Paul from CNBC.COM FMA *********************************************************** Oct 15 1999 6:01AM ET More on Winners and Losers... Microsoft and Intel in a Post-PC World by Pat Dorsey Senior Stocks Analyst, Morningstar.com Special to CNBC.com The field of technology investing is littered with the remains of companies that missed fundamental shifts in their business.
Once-proud Digital Equipment is now a subsidiary of not-so-proud Compaq Computer Corp. {CPQ}. Data General Corp. {DGN} -- the subject of Tracy Kidder's Pulitzer-prize-winning The Soul of a New Machine -- was recently bought by EMC Corp. {EMC}. Even mighty IBM {IBM} only missed becoming an also-ran by the skin of its corporate teeth.
As personal computers are supplanted by information appliances such as smart phones, TV set-top boxes, and personal assistants, such as the Palm Pilot, questions have surfaced about the future of Microsoft Corp. {MSFT} and Intel Corp. {INTC}.
MSFT one-year stock performance
INTC one-year stock performance
Even though the Wintel duo still rules the PC universe, what happens when PCs are no longer the sole vehicle for gaining access to electronic information and services? Investors got a small taste of the difficulty that Intel is having in dealing with the changing PC landscape earlier this week when the company missed earnings due to lower prices for its chips.
Although I've read more than a few articles recently proclaiming the virtual death of Wintel at the hands of companies such as Cisco Systems Inc. {CSCO}, Oracle Corp. {ORCL}, and Sun Microsystems Inc. {SUNW}, I think a little Mark Twain is appropriate here. Reports of the demise of Microsoft and Intel are greatly exaggerated. The PC will probably be less important in our lives in five years than it is now, but the management teams of both these companies are aware of this shift and have already taken steps to reorient their firms' strategies.
Intel has been diversifying away from the PC market into the communications and networking businesses through acquisitions. And when Intel rolls out the second generation of low-power StrongARM chips next year, the chip maker will be able to compete head to head with companies such as IBM and Motorola Inc. {MOT} in the market for chips for handheld devices. Finally, let's not forget Intel's line of high-margin Xeon processors for servers and its upcoming Merced line of next-generation chips for servers. Growth in Web-server shipments isn't about to slow anytime soon.

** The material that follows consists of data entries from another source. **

Hits (1603):
EIF4A3, RUVBL1, CCDC28A-AS1, CAPZB, KPNB1, NLE1, RPL3, PGD, RPS13, PCNA, U2AF1, COPS2, RPL27, MYC, GPN2, HSPE1, ERCC2, NOL10, GTPBP4, SNRPD3, RPS15, PRPF38A, RPL24, DCAF1, ELL,
RPL8, CDK9, NUDT21, HARS1, HSPA5, POLR2A, SNRPG, GFPT1, PLK1, NFS1, TOP2A, SNRPF, CIAO2B, POLR2L, CDK1, FNTA, SOD1, RPL12, PRPF8, RPL34, TERF2, MAT2A, SF3B3, PSMD14, EIF3A,
HSPA9, RPL18, PSMB4, RPL6, PSMB2, PSMB5, RPS10-NUDT3, MED14, POLE, CSE1L, DDX47, VARS1, RPS19, NOL6, KIF11, RPL11, LSG1, PSMA6, CLTC, IARS1, FDX2, RPLP0, RPS8, TRMT112, DHFR,
RPL5, RPA3, IPO13, DUT, INTS6, ABCE1, ACTB, WDR46, RHEB, VCP, SCAP, SUPT16H, MFAP1, RPS17, ELP3, RPIA, SDHC, SNRPA1, SMC2, VPS25, RPL28, CCT6A, UXS1, RPS18, MTREX,
TAF1B, RPS11, SNRPD1, RPL37A, DDX23, RPS23, EIF2S3, PSMD3, RPS10, EIF6, EIF4E, SRSF7, SSU72, PRELID3B, TICRR, IARS2, RPS26, TIPIN, SUPT6H, SNRPD2, NEDD8, RPLP1, KARS1, TUBG1, GRPEL1,
COPA, RPS4X, UBA52, RPSA, NMT1, NOP56, UBA1, CEBPZ, BUD31, XRN2, RIC1, EEF1A1, SEC22B, HSPD1, DHX37, GMPPB, RPL19, RPL30, RPLP2, LSM7, ERCC3, EIF2B3, POLR3B, LSM4, DDX54,
PPP1CB, POLR3C, ANAPC11, COPB2, MAK16, RPS24, QARS1, EIF4A1, RPS14, INTS1, LARS1, RPS15A, RPL15, WDR18, GINS2, TBL3, COPE, POLR3H, RAN, HSCB, SFPQ, KAT8, RPL31, CDC45, SF3B2,
DNAJC17, COX17, MBTPS2, RPF2, SF1, CNOT3, MARS1, FAU, RPS27, UROD, PWP2, MDN1, CIAO3, RPS3A, DAD1, DDX20, XPO1, TUBGCP2, ADSL, ZNHIT2, DNA2, RAE1, NUTF2, TANGO6, SDAD1,
RPL23, XRCC5, PSMD7, MCM3, SRSF1, TBC1D3D, PSMA4, PSMA7, RRM1, NOP58, NARS1, ATP2A2, CARS1, USO1, PRMT5, TBCC, SPC24, PRMT1, PSMB1, SUMO2, PGS1, ALAS1, ERH, TRRAP, CSNK1A1,
RPL9, PHB2, TRIAP1, RPL17, TUBB, RPS20, SRP54, BIRC5, PSMC1, DIS3, SYS1, TBC1D3I, TIMM10, PSMG3, ARMC7, RPS5, PFDN2, FDXR, DHPS, CCT7, CAD, DPH3, WDR74, ECT2, SACM1L,
PLRG1, BUB3, AFG2B, RPS25, MED6, GPN1, BCL2L2-PABPN1, EIF5A, RPL4, SMU1, GPHRA, TFRC, RPS6, GTF2H1, HMGCS1, NAPA, POLA1, VPS28, PPIAL4E, PHF5A, CCT4, DYNLRB1, RTCB, PRC1, MCM7,
RPL17-C18orf32, RPL7, UTP15, COA5, EIF4G1, PPP4C, LRRC37A, COX15, ABCF1, YRDC, NHP2, PPP1R11, FNTB, GNL3, EGFR, UBR4, DTYMK, CHMP6, NAA10, CRNKL1, RPL10A, DOLK, HCFC1, NAMPT, RPL38,
ALAD, PSMB7, COPB1, ATP1A1, SF3B5, MAD2L2, RPL18A, TCP1, XAB2, DKC1, SNRNP25, EXOSC9, RFC5, PRPF4, RPL23A, RPS16, CPSF3, DNAJC11, UBE2N, SPDYE2, UTP20, CENPM, NOP2, PRIM1, UTP4,
POLR2I, SLC7A5, NUBP1, RPS9, GAPDH, BUD23, ATP6V0D1, EIF1AX, SMC3, MRPL57, CDK12, ATP6V0C, PPP1R8, WDR77, UBL5, CFAP298, IK, ARF4, RPL32, RPL26, PRPF40A, RPE, SAMM50, RPAP2, ATP6V1H,
TTC27, RPS28, ATP6AP1, TAF6, CDK7, PPCDC, RPL21, LSM2, RBBP4, RPP21, UXT, PTPMT1, RFC3, NUP160, RPS2, NSA2, DDX55, PCBP1, POLR3A, RPL37, POLD2, ATP6V1D, CHAF1B, SRSF2, STAMBP,
DPAGT1, CDC123, CPSF2, RCL1, AAMP, CKAP5, VHL, RPS29, NUP98, RSL24D1, POLR2J, DTL, TAF1, PSMD6, TUT1, PREB, HNRNPC, DONSON, EXOSC2, PSMB3, NPIPA1, RPL36, PSMA5, SF3B1, PGM3,
UBA2, SS18L2, NXF1, LYRM4, MBTPS1, PSMA3, NOP16, SBDS, DNLZ, YARS1, RPL14, UBE2I, PPAT, RBM8A, ZNF207, NACA, EIF2S2, DNM2, ALG11, VPS13D, LTO1, ATP6V1G1, CCNB1, LUC7L3, AARS1,
PRPF19, WDR55, RRM2, URI1, GART, PAK1IP1, EXOSC10, TPK1, IGBP1, RBX1, DCTN6, USP39, GRB2, AURKA, GBF1, SEPTIN7, DDX3X, ATP6V1A, FBL, DHX9, PHB1, PSMD4, PSMD1, PSMC4, ICE2,
ASH2L, SLC7A1, CENPK, WDR70, NPLOC4, METAP2, SKA2, PAICS, HNRNPU, CGB5, IMP4, AGAP4, RPL27A, CDC37, HAUS5, PSMA2, DHODH, CIAO1, LONP1, TPRKB, PSMB6, PGGT1B, TP53RK, TOMM22, GARS1,
EXOSC5, CHEK1, CDC20, EIF3I, TBC1D3L, TBC1D3H, MOCS3, FUBP1, AURKB, WDR75, NUP93, PAFAH1B1, SNRNP200, SEC13, RACK1, PSMC6, LSM6, INTS11, PHAX, UBA3, RUVBL2, SLC33A1, PSMC5, ATP6V1B2, METTL16,
POLR2C, RAD51, TRAPPC3, ECD, KIF23, PPIL2, PRELID1, NOL9, GPHRB, SEC61A1, UTP6, TAMM41, NOP53, ANKRD49, BANP, CYCS, RPS3, CLNS1A, NMD3, POLR1E, EIF3B, TOPBP1, GTF2A2, TPT1, NUP155,
TPI1, NOP10, RPL35A, NBPF10, NSF, RPN1, DGCR8, CPSF4, USP37, SMC4, DHX15, UQCRQ, AP2S1, INTS9, WDHD1, SDHB, NCAPD3, TSR2, SKP1, SNRNP48, ZNF626, NCAPG2, NIFK, KRT18, LRRC37A3,
EIF2B5, SCD, ARL2, TBC1D3G, CYB5A, PSMC2, PSMD13, CEP85, UQCRC1, WDR12, DDOST, HNRNPL, UTP11, ENO1, HINFP, H3C15, POLR2K, RRP12, PPIAL4F, WDR36, IMP3, RBM22, MTHFD1, NPIPA2, TBP,
EFTUD2, EMC7, FCF1, MCM6, GMNN, GFER, CRCP, MRPL37, HNRNPK, SF3B4, NIP7, VMA12, RIOK2, RRS1, CCNH, DDX21, RPL39, SNRNP40, POLR2F, WDR1, RPAP1, ARIH1, CUL3, TNPO1, RARS1,
TUBGCP4, INTS7, ALG13, UMPS, PSMD11, RPL35, POLR2D, CDC5L, UQCRC2, ALG2, RRP9, TKT, NOC4L, PSMG2, RPL13, LAS1L, EIF1AD, STRAP, FARSA, U2AF2, DMAP1, PDCD11, CCT3, EIF2S1, GNB1L,
VMP1, TOMM40, RBM39, BUB1B, SRSF3, GINS3, TIMELESS, SAE1, ATIC, PPCS, WDR43, LSM8, EIF3G, TRPM7, ATP6V0B, BRIX1, NELFB, URB2, MVK, SDE2, RBM25, METTL14, MED4, CDCA8, RCC1L,
SNRPE, PWP1, CACTIN, SPDYE6, TSLIG1, WEE1, GEMIN2, CAP1, PFDN5, INTS14, ITGB1, CMTR1, GNL2, RPTOR, POLD1, COPS5, GOLGA8K, USPL1, POLR1C, CENATAC, RPS27A, RFK, GTF3A, POLR1A, TELO2,
POLR2E, PRORP, ELOB, PMPCB, PDRG1, PPP6C, COG4, SNRNP70, RNGTT, HSPE1-MOB4, GOLGA6L1, AGAP9, ESS2, ELAC2, PDCD7, TAF1C, UBE2F, COPS4, ALG1, RFT1, RAD51C, UTP25, GGPS1, G6PD, ARHGAP33,
COASY, SF3A1, PMF1-BGLAP, AP2M1, RFC2, MPHOSPH10, ATP6AP2, NCBP1, KCMF1, PES1, POLR3K, POLR1B, RMP64, DDX42, AFG3L2, TUFM, MTOR, GTF2H3, WASHC1, RPF1, DDX46, DHX33, NSMCE3, PSMC3, DUX4,
XPO5, LRR1, TBC1D3K, TOP3A, WDR82, NUS1, CTR9, PFAS, GMPS, TXN, SMC6, NAA50, PGAM1, EIF2B4, CTU2, TINF2, CGB1, MED12, EAF1, UBAP1, CCND1, VARS2, NR2C2AP, TPX2, DHDDS,
FIP1L1, RACGAP1, ACO2, POP5, RBBP5, NOB1, RSL1D1, EIF3CL, NBAS, RPL10, RRN3, PMPCA, H3-3A, ISY1, TRMT5, ZNF574, PSMD8, RCC1, ABCB7, GALNT13-AS1, CDK4, SHQ1, XRCC3, UBA5, UPF1,
XRCC6, RPL7L1, ORC1, UTP23, RPL7A, MRPL4, NBPF9, TUBGCP3, NAT10, OXA1L, THOC1, DOHH, POLR2J3, DHX8, DNMT1, SNU13, ZBTB17, ANAPC1, TGIF1, MED11, DCTN5, CINP, SETD1A, TOMM20, MYBL2,
SSRP1, PDPK1, TOE1, EIF2B2, TAF2, NVL, NUP214, POLR1D, PPP1R12A, SEH1L, NOC2L, SNRNP35, SUPT5H, CDK2, CHAF1A, TBC1D3B, GET1, IMPDH2, RPA1, CCT2, KTI12, NBPF15, CDC7, OGT, EIF3D,
CCT5, SDHA, MED26, PCBP2, PYROXD1, RPP30, BRF2, HUWE1, USB1, TRAPPC11, DNAJC8, TRAPPC1, DDX18, POLR3F, SYMPK, EMG1, MTBP, LENG8, RPAP3, GPS1, GPX4, CHURC1-FNTB, OGDH, AK6, PRPF38B,
MED21, PLA2G10, EIF3C, ZC3H8, TBC1D3F, ZPR1, RABGGTA, RBM17, ILF2, NOL12, GTF3C3, VPS51, NOSIP, PPIE, FPGS, MVD, PSMD12, SNRNP27, NBPF14, AMY1B, MED28, PELP1, COPS6, RPA2, NUP85,
MRPL44, LSM11, PRPF31, VPS16, THG1L, GRWD1, MED8, WARS1, HYPK, RPAIN, TIMM9, GNL3L, ZCCHC9, RPN2, PTPN11, NCAPG, PGK1, POP7, TTI2, CLP1, DDX10, MRPL38, ANKRD20A1, CTU1, CGB7,
INO80, DDX41, TIMM17A, THOC3, ILF3, COPS3, DDX49, CHMP5, SUPV3L1, SMNDC1, SNUPN, ORC3, MRPS25, SART3, DNAJC9, DARS1, ELP1, ZNG1C, HMGCR, SPDYE2B, MRPS12, RANGAP1, CDIPT, PPIAL4A, ETF1,
POP1, PI4KA, NUP88, NELFCD, YARS2, TNPO3, ALDOA, EIF5, U2SURP, CDRT15P3, YKT6, DCAF13, ITGA3, BOP1, NUP58, TRIM49C, ISCA2, SUPT4H1, ANAPC5, LIN52, INTS4, HSD17B10, MRTO4, COA6, RABGGTB,
TIMM13, PPWD1, HSP90B1, COPG1, ELP5, RPL13A, ZNF830, RFC1, ANKRD20A3P, MASTL, AMY1C, NPM1, TPR, RBM19, PMVK, LSM5, CPSF6, TBC1D3C, PRPF6, DHX36, ATP6V1C1, NIPBL, LARS2, TMED10, POLR2G,
DDX56, NFYC, PSMA1, SEM1, ANAPC2, H2AC13, SMG1, SASS6, WDR25, RPS21, ISCU, ZCRB1, GOSR2, UBE2L3, COG8, RPS12, PPP2CA, MMS19, INTS2, SNF8, TUBA1B, IPPK, DDX6, AQR, SNW1,
RAB10, TRAPPC5, PARS2, SAP18, HSD17B12, NSMCE4A, BRF1, NAE1, CENPN, GPKOW, ARF6, ESF1, NEDD1, TUBA1C, PPA1, NOP14, SRP14, PAXBP1, FTSJ3, RUMY3, TARS2, THAP1, DYNC1H1, PPIL4, CDC23,
BMS1, MRPL43, TBCE, SRP9, EIF3E, PCID2, AHCY, POLR1H, HAUS8, GTF2E2, IPO11, DLD, AIRIM, BTF3, HAUS6, MCM4, RFPL4A, VPS33A, ACACA, KNL1, AMY1A, PNPT1, GSPT1, LIN9, MEPCE,
WDR3, SSB, TAF1A, RNPS1, POLRMT, NUF2, HAUS4, FAM25C, MFN2, PPAN, ATXN10, GNPNAT1, NUCLEOLIN, GLRX5, GABPB1, IPO7, DDX52, RELB, DBR1, SON, VPS26A, SF3A3, SMC1A, SBNO1, POLE2,
METAP1, AATF, SNRPB, TECR, BECN1, YTHDC1, DR1, AZIN1, ACTR10, BNIP1, FASN, SPOUT1, SMN2, DLST, YAE1, EXOSC3, URB1, POLR1F, DHX35, CENPC, SIGLEC10-AS1, GEMIN8, SRBD1, EXOSC6, NAA20,
ARL17A, KANSL3, MOB4, LRRC37A2, THAP12, SMN1, SNAPC5, GEMIN4, CTNNBL1, FAM25G, SMARCA4, GTF2B, ELAVL1, TSR1, CCDC140, LTV1, GTF3C5, CUL4B, NUTM2A, PIK3C3, RNF113A, RAD9A, EIF2B1, CHERP, CLSPN,
MED31, BCS1L, GINS4, NPIPB6, DNTTIP2, H3C14, WDR33, UQCRB, RPRD1B, MRPS16, PTPN23, EEFSEC, NHLRC2, TRMT6, TRAPPC4, FBXW11, PELO, EP400, NUP62, SARS2, PLK4, CHMP4B, ELP2, SLU7, EXOSC1,
ZRSR2, ZNHIT6, DYNC1I2, SNRPC, HEATR1, KYNU, ORC6, HJURP, MARS2, ARFRP1, ACLY, NBPF20, CUL2, KAT5, TRIM43, EPRS1, NSL1, SIN3A, WNK1, TRAIP, ABHD17A, SRSF6, GFM1, RAD1, GSK3A,
NAA15, ARID5A, PDE4DIP, DLG5, BANF1, GDF2, COX20, CRHR1, TIPARP, SRF, TGS1, EMC3, GOLGA8H, SDHD, PAF1, SRP19, GINS1, SKP2, CSNK2B, ALG14, PGP, SNAPC2, COG3, LILRB5, CDC6,
DHX38, CGB3, UQCR10, SNAP29, DPY30, METTL3, UBA6, VIRMA, ANKLE2, TTC4, PKMYT1, GOLGA8O, RPP14, INTS5, GEMIN7, LSM10, RTF1, ARCN1, RRP7A, TBCD, DCAF7, MAU2, ADRM1, RAD51D, TRAPPC8,
THOC7, ALYREF, WDR83, TTC7A, NLRP4, RIOK1, HIF3A, CTDP1, ATP6V1E1, TEAD1, WNT3, SPTSSA, TMED2, CHMP3, WDR7, TAF6L, STX18, ZNG1E, TOP1, ZWINT, NRBP1, SEC16A, MED30, DDX5, AQP7,
IST1, USP36, CENPW, ALDH16A1, RABIF, CFAP20, LIMS1, YEATS4, MRPL10, CHD4, NUTM2B, RNF103-CHMP3, EXOSC4, PPIAL4C, KRR1, TFAM, WDR5, NFE2L2, SFTPA2, INTS15, ELOC, CYC1, HSPA8, MIS18BP1, RPS7,
FURIN, HMBS, SEPHS2, ISG20L2, SURF6, DLX3, OR4F21, TARDBP, LSM12, HMGB1, TMEM143, MRPL23, NPIPA3, ZCCHC7, GTF2F1, HS6ST1, POLA2, RBBP6, PKN2, PDCD5, LIAS, NCBP2, NAA25, SAP30BP, TIMM23,
ACSL3, THOC5, RPEL1, OR13A1, MCRS1, GTF3C4, DCTN1, LENG1, SLC1A5, GABPA, FECH, EXOC7, EXOC2, DUSP13B, BRD4, UAP1, INTS10, ARPC4, POLR3E, PPP1R10, MRPS18A, ANAPC4, DDX24, MMS22L, ZFX,
RGP1, FNBP4, DCAF15, CCS, PSMD2, MYBBP1A, HOXD12, CD8B, SLC25A19, HIRA, SNAPC4, NDC80, MRPS5, HMGA1, ADAT2, DNAAF10, UBTF, PSMG1, CCDC47, POLR3D, AHCTF1, ACTL6A, TTI1, EEF1G, CSTF3,
EXOSC8, ATP13A1, MCL1, RNPC3, KIF14, CDAN1, PUF60, MCMBP, UHRF1, CCAR1, ADAT3, SETDB1, EWSR1, THOC2, STARD7, MRPS14, TWNK, EXOC4, VPS29, GOLGA8N, ACTR2, NPIPB3, CCDC59, MRPL15, CCNK,
PSTK, CARM1, CEBPB, DDX51, NUP54, NOPCHAP1, OSGEP, NOC3L, CDC73, STX4, CGB8, C19orf53, DPH2, COX4I1, ISCA1, CCDC174, FXN, CHCHD4, NUP43, DCTN4, RSPH6A, PRIM2, CHN1, DGAT1, EIF5AL1,
CCT8, TSEN2, MCM2, RNF20, CHCHD1, SMARCD1, RASGEF1A, TRPV3, KCNJ4, SUCO, CLEC11A, PTP4A2, PNN, RBMX, GTF2H4, USE1, RBM15, CAMLG, HUS1, BAP1, PROX2, PRKRA, NAA38, MRPL53, ATP5F1A,
RBM10, SAMD4B, HARS2, KPNA2, SRRT, RDH13, INTS8, GAPDHS, TMEM147, EPC2, TBC1D3, GTF2A1, TTC1, SFSWAP, INTS3, SHLD2, HYOU1, KCTD10, SLC6A17, MRPL40, OR4F16, RRP15, CD101, CFL1, BRCA1,
GET3, MRPS30, HSD17B14, CNOT1, PPP1R37, LUC7L2, POLG2, USP17L28, SLC17A7, STIL, UROS, LIPT1, MESD, REV1, NLRP2, ATP6V1F, SRP72, PRPF3, CARNMT1, CENPL, KDM1A, MST1, RAB6A, MRPL17, NAA30,
NCAPD2, HOXD10, NDUFA1, RAC1, GOLGA6C, BIRC6, MRPL30, HAUS7, CERS1, PLD3, SLC7A6OS, IFITM3, CDC16, RRAGC, KMT2B, VPS52, KCNQ4, VPS11, USP7, KDM2A, CDT1, SETD2, YBX1, TM2D2, ATRIP,
PPOX, METAP1D, UGP2, GAK, ESPL1, LRPPRC, CDC40, ZNF335, MICU1, CTDNEP1, USP5, TUBB4B, KLK4, TADA1, SPI1, CDC50A, SKA3, POMP, CUL1, B4GALT2, ST3GAL3, ZBTB11, COG1, TEFM, MRPL11,
SENP8, INTS13, UPF2, DEXI, GEMIN6, ZW10, LEMD2, UFM1, MTRNR2L1, TTF1, NCOA4, VPS18, FOXN1, TMEM41B, LIN37, TM2D1, PJVK, TRIM33, CNTN1, CKS1B, DDX27, UBE2V1, RPS19BP1, MED22, TMEM72,
JMJD6, TRNAU1AP, POTEF, POTEI, PTK2, YJU2, TFAP2C, KRTAP2-3, TP53TG3C, TP53TG3D, DCTN2, GTF2H2C, COG2, GAR1, APC, TARS1, NRF1, ZC3H13, XRN1, MYH9, ZMAT2, NDUFA13, UQCRHL, MRPL34, UBE4B,
PSMG4, MAGOH, WASHC2C, FOXD4L5, ANKRD20A4P, HNRNPA3, TBKBP1, PTCD3, SKA1, NBPF4, LIMS4, H2BC13, ADRA2B, CDX2, NECTIN2, AHNAK, BMAL2, TSPY8, GLDC, PRAMEF14, MAP4K4, BCL11B, AP4M1, XKRYP7, UTS2,
AJUBA, NF2, CLDN22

Microsoft has also been moving beyond the PC. The company has aggressively pushed into the markets for both set-top boxes (through its $5 billion investment in AT&T Corp. {T}) and smart phones (through the Wireless Knowledge joint venture with Qualcomm Inc. {QCOM}) and a $600 million investment in cellular carrier Nextel Communications Inc. {NXTL}. On the high end, Microsoft's much-ballyhooed Windows 2000 operating system is aimed squarely at the server market, and despite the growing popularity of the free Unix operating system, it's just a little too early to count Gates & Co. out of the race.
The point here is that when you buy a stock, you're not just buying, in Warren Buffett's words, "a little wiggling thing with a chart attached." You're buying partial ownership in a company. You're trusting the firm's management to make that tiny piece you own more valuable by responding to changes in the market. Basically, you're buying management talent.
And I don?t know many management teams that are smarter than Bill Gates and Steve Ballmer or Andy Grove and Craig Barrett.
Of course, smart management doesn't mean squat if the folks running the show don't have sufficient resources to invest in new ventures and take their firm in new directions. Remembering that Intel and Microsoft are companies rather than little wiggling things, let's take a look at their financial statements to see what kinds of resources they have at their disposal.
Intel has almost $12 billion in cash in the bank and generates more than $5 billion in free cash flow every year. Not bad. The folks at Microsoft are sitting even prettier, with more than $17 billion in cash and a gargantuan $9 billion in free cash flow.
Is it possible that Intel and Microsoft will wind up in the silicon scrap-heap of history? Sure. I can?t predict the future, and neither can Grove nor Gates. But is it probable that these two powerhouses will become also-rans? Not by a long shot, and certainly not while their managements are displaying as much vision and resourcefulness in responding to challenges as they have so far.